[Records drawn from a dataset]
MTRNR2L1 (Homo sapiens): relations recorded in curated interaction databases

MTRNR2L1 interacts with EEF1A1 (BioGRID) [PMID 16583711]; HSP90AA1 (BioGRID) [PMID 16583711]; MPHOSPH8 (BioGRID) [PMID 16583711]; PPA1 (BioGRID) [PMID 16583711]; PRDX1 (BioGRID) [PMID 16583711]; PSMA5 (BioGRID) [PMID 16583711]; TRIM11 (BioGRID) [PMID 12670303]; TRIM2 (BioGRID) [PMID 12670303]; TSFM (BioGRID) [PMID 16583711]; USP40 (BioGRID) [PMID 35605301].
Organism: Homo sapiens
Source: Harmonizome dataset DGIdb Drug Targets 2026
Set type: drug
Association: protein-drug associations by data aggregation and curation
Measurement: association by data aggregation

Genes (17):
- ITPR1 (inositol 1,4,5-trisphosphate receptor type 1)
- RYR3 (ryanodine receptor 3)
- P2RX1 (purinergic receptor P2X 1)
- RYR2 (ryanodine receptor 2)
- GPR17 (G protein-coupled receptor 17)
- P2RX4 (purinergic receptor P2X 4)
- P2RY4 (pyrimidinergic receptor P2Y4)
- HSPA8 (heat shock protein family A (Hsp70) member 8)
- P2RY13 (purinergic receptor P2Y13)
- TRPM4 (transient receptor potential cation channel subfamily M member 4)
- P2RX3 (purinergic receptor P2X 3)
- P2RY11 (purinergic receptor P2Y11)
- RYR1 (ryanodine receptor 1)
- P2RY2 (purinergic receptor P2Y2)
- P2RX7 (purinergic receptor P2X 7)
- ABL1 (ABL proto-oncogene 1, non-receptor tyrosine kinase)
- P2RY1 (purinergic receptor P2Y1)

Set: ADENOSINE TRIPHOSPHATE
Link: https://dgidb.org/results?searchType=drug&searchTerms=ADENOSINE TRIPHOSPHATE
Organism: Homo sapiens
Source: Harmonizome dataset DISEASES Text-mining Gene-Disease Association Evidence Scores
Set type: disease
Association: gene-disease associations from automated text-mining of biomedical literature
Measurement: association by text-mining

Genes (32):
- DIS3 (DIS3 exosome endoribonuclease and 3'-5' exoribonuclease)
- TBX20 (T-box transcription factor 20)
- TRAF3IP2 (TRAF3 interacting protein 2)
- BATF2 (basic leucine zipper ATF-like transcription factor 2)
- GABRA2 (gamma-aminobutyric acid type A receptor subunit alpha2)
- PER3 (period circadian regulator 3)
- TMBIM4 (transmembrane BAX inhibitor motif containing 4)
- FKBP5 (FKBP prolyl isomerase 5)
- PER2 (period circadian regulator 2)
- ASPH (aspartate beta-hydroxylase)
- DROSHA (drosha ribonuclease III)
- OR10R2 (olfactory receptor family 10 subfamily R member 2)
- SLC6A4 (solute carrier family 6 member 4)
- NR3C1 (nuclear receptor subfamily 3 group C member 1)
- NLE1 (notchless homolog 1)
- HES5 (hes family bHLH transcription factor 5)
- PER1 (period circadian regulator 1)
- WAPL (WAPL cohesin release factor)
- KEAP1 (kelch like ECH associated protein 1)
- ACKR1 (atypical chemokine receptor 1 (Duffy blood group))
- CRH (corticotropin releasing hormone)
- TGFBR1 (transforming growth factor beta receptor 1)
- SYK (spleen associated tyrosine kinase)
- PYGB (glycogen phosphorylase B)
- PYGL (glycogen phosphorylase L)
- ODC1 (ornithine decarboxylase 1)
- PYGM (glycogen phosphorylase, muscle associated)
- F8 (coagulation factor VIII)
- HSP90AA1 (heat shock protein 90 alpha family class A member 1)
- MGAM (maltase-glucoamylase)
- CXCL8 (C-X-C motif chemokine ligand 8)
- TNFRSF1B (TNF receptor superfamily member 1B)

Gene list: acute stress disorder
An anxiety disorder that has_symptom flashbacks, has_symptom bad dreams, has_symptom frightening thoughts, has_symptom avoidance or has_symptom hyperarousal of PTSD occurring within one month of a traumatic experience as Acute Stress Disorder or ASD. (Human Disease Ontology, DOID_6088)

TASK GOAL:
Return exactly the run of lines that opens with the one containing "- DROSHA (drosha ribonuclease III)" and closes with the last line of the records above.

COMPLETED EXERCISE:
- DROSHA (drosha ribonuclease III)
- OR10R2 (olfactory receptor family 10 subfamily R member 2)
- SLC6A4 (solute carrier family 6 member 4)
- NR3C1 (nuclear receptor subfamily 3 group C member 1)
- NLE1 (notchless homolog 1)
- HES5 (hes family bHLH transcription factor 5)
- PER1 (period circadian regulator 1)
- WAPL (WAPL cohesin release factor)
- KEAP1 (kelch like ECH associated protein 1)
- ACKR1 (atypical chemokine receptor 1 (Duffy blood group))
- CRH (corticotropin releasing hormone)
- TGFBR1 (transforming growth factor beta receptor 1)
- SYK (spleen associated tyrosine kinase)
- PYGB (glycogen phosphorylase B)
- PYGL (glycogen phosphorylase L)
- ODC1 (ornithine decarboxylase 1)
- PYGM (glycogen phosphorylase, muscle associated)
- F8 (coagulation factor VIII)
- HSP90AA1 (heat shock protein 90 alpha family class A member 1)
- MGAM (maltase-glucoamylase)
- CXCL8 (C-X-C motif chemokine ligand 8)
- TNFRSF1B (TNF receptor superfamily member 1B)

Gene list: acute stress disorder
An anxiety disorder that has_symptom flashbacks, has_symptom bad dreams, has_symptom frightening thoughts, has_symptom avoidance or has_symptom hyperarousal of PTSD occurring within one month of a traumatic experience as Acute Stress Disorder or ASD. (Human Disease Ontology, DOID_6088)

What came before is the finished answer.